On January 10, 2014, new CFPB amendments to Regulation X (implementing the Real Estate Settlement Procedures Act) and Regulation Z (implementing the Truth in Lending Act) became effective, imposing new requirements on loan servicers to respond to inquiries from residential mortgage loan borrowers within statutorily-specified time periods. An understanding of these amendments is important to minimize compliance and litigation risk for loan servicers.
Among the changes included in the CFPB amendments are the following:
- Payoff Statements. Requiring servicers to provide payoff statements within seven business days of receiving borrowers’ requests for the same (12 C.F.R. § 1026.36(c)(3)).
- Qualified Written Requests. Additional guidelines for responding to qualified written requests which allege certain statutorily-defined servicing errors. See 12 C.F.R. § 1024.35(b). Although servicers must still investigate and respond to most qualified written requests within 30 business days (12 C.F.R. § 1024.35(e)(3)(C)), servicers must respond to complaints relating to alleged erroneous payoff statements within seven business days (12 C.F.R. § 1024.35(e)(3)(A)) and are required to investigate alleged foreclosure proceeding irregularities before foreclosure sales may be held (12 C.F.R. § 1024.35(e)(3)(B)).
- Loss Mitigation. If a borrower sends a loss mitigation application to a servicer at least 45 calendar days before a scheduled foreclosure sale, the servicer must inform the borrower within five business days whether the borrower’s loss mitigation application is complete. 12 C.F.R. § 1024.41(b)(2)(B).
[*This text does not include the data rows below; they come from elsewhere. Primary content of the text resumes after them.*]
Reaction sequence 40
1. 5-Phospho-alpha-D-ribose 1-diphosphate + L-Glutamine <=> 5-Phosphoribosylamine. 5-Phosphoribosylamine + Diphosphate + L-Glutamate <=> L-Glutamine + 5-Phospho-alpha-D-ribose 1-diphosphate + H2O (R01072, EC 2.4.2.14). Catalysed by amidophosphoribosyltransferase: Sdel_0174.
2. 5-Phosphoribosylamine <=> 5'-Phosphoribosylglycinamide. ATP + 5-Phosphoribosylamine + Glycine <=> ADP + Orthophosphate + 5'-Phosphoribosylglycinamide (R04144, EC 6.3.4.13). Catalysed by phosphoribosylamine---glycine ligase: Sdel_0597.
3. 5'-Phosphoribosylglycinamide <=> 5'-Phosphoribosyl-N-formylglycinamide. 10-Formyltetrahydrofolate + 5'-Phosphoribosylglycinamide <=> Tetrahydrofolate + 5'-Phosphoribosyl-N-formylglycinamide (R04325, EC 2.1.2.2). Catalysed by phosphoribosylglycinamide formyltransferase 1: Sdel_2163. Alternatively: Formate + ATP + 5'-Phosphoribosylglycinamide <=> ADP + Orthophosphate + 5'-Phosphoribosyl-N-formylglycinamide (R06974, EC 6.3.1.21). Catalysed by phosphoribosylglycinamide formyltransferase 2: Sdel_1905.
4. 5'-Phosphoribosyl-N-formylglycinamide <=> 2-(Formamido)-N1-(5'-phosphoribosyl)acetamidine. ATP + 5'-Phosphoribosyl-N-formylglycinamide + L-Glutamine + H2O <=> ADP + Orthophosphate + 2-(Formamido)-N1-(5'-phosphoribosyl)acetamidine + L-Glutamate (R04463, EC 6.3.5.3). Catalysed by phosphoribosylformylglycinamidine synthase subunit PurS: Sdel_1403; phosphoribosylformylglycinamidine synthase subunit PurQ / glutaminase: Sdel_1404; phosphoribosylformylglycinamidine synthase subunit PurL: Sdel_1450.
5. 2-(Formamido)-N1-(5'-phosphoribosyl)acetamidine <=> Aminoimidazole ribotide. ATP + 2-(Formamido)-N1-(5'-phosphoribosyl)acetamidine <=> ADP + Orthophosphate + Aminoimidazole ribotide (R04208, EC 6.3.3.1). Catalysed by phosphoribosylformylglycinamidine cyclo-ligase: Sdel_0070.
6. Aminoimidazole ribotide <=> 5-Carboxyamino-1-(5-phospho-D-ribosyl)imidazole. Reaction R07404. No gene of this genome is placed on this step.
7. 5-Carboxyamino-1-(5-phospho-D-ribosyl)imidazole <=> 1-(5-Phospho-D-ribosyl)-5-amino-4-imidazolecarboxylate (R07405, EC 5.4.99.18). Catalysed by 5-(carboxyamino)imidazole ribonucleotide mutase: Sdel_1657.
8. 1-(5-Phospho-D-ribosyl)-5-amino-4-imidazolecarboxylate <=> 1-(5'-Phosphoribosyl)-5-amino-4-(N-succinocarboxamide)-imidazole. ATP + 1-(5-Phospho-D-ribosyl)-5-amino-4-imidazolecarboxylate + L-Aspartate <=> ADP + Orthophosphate + 1-(5'-Phosphoribosyl)-5-amino-4-(N-succinocarboxamide)-imidazole (R04591, EC 6.3.2.6). Catalysed by phosphoribosylaminoimidazole-succinocarboxamide synthase: Sdel_1402.
9. 1-(5'-Phosphoribosyl)-5-amino-4-(N-succinocarboxamide)-imidazole <=> 1-(5'-Phosphoribosyl)-5-amino-4-imidazolecarboxamide. 1-(5'-Phosphoribosyl)-5-amino-4-(N-succinocarboxamide)-imidazole <=> Fumarate + 1-(5'-Phosphoribosyl)-5-amino-4-imidazolecarboxamide (R04559, EC 4.3.2.2). Catalysed by adenylosuccinate lyase: Sdel_0055.
10. 1-(5'-Phosphoribosyl)-5-amino-4-imidazolecarboxamide <=> 1-(5'-Phosphoribosyl)-5-formamido-4-imidazolecarboxamide. 10-Formyltetrahydrofolate + 1-(5'-Phosphoribosyl)-5-amino-4-imidazolecarboxamide <=> Tetrahydrofolate + 1-(5'-Phosphoribosyl)-5-formamido-4-imidazolecarboxamide (R04560, EC 2.1.2.3). Catalysed by phosphoribosylaminoimidazolecarboxamide formyltransferase / IMP cyclohydrolase: Sdel_1438.

The pathway described above: Metabolic pathways - Sulfurospirillum deleyianum
KEGG pathway sdl01100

If the borrower’s loss mitigation application is incomplete, the servicer must specifically inform the borrower what additional documents are required to complete the application. Id. If the servicer receives a completed loss mitigation application at least 37 calendar days before the foreclosure sale, it must decide whether the borrower is eligible for any loss mitigation options within 30 calendar days. 12 C.F.R. § 1024.41(c). Once the servicer determines whether the borrower qualifies for any loss mitigation option, the servicer must permit the borrower a minimum of seven calendar days to either accept the proffered loss mitigation option or appeal the servicer’s denial of the same. 12 C.F.R. § 1024.41(e). The regulations prohibit a foreclosure sale from taking place until after the servicer has denied the loss mitigation option and the either the time for the borrower to appeal the servicer’s decision has lapsed or the servicer has considered and rejected the borrower’s appeal. 12 C.F.R. § 1024.41(g)-(h).
In the coming months, these new rules are likely to lead to additional causes of action asserted against servicers by borrowers seeking to avoid foreclosure. However, due preparation in the form of updated compliance procedures and staff training, for example, could go some way towards minimizing litigation and compliance risks.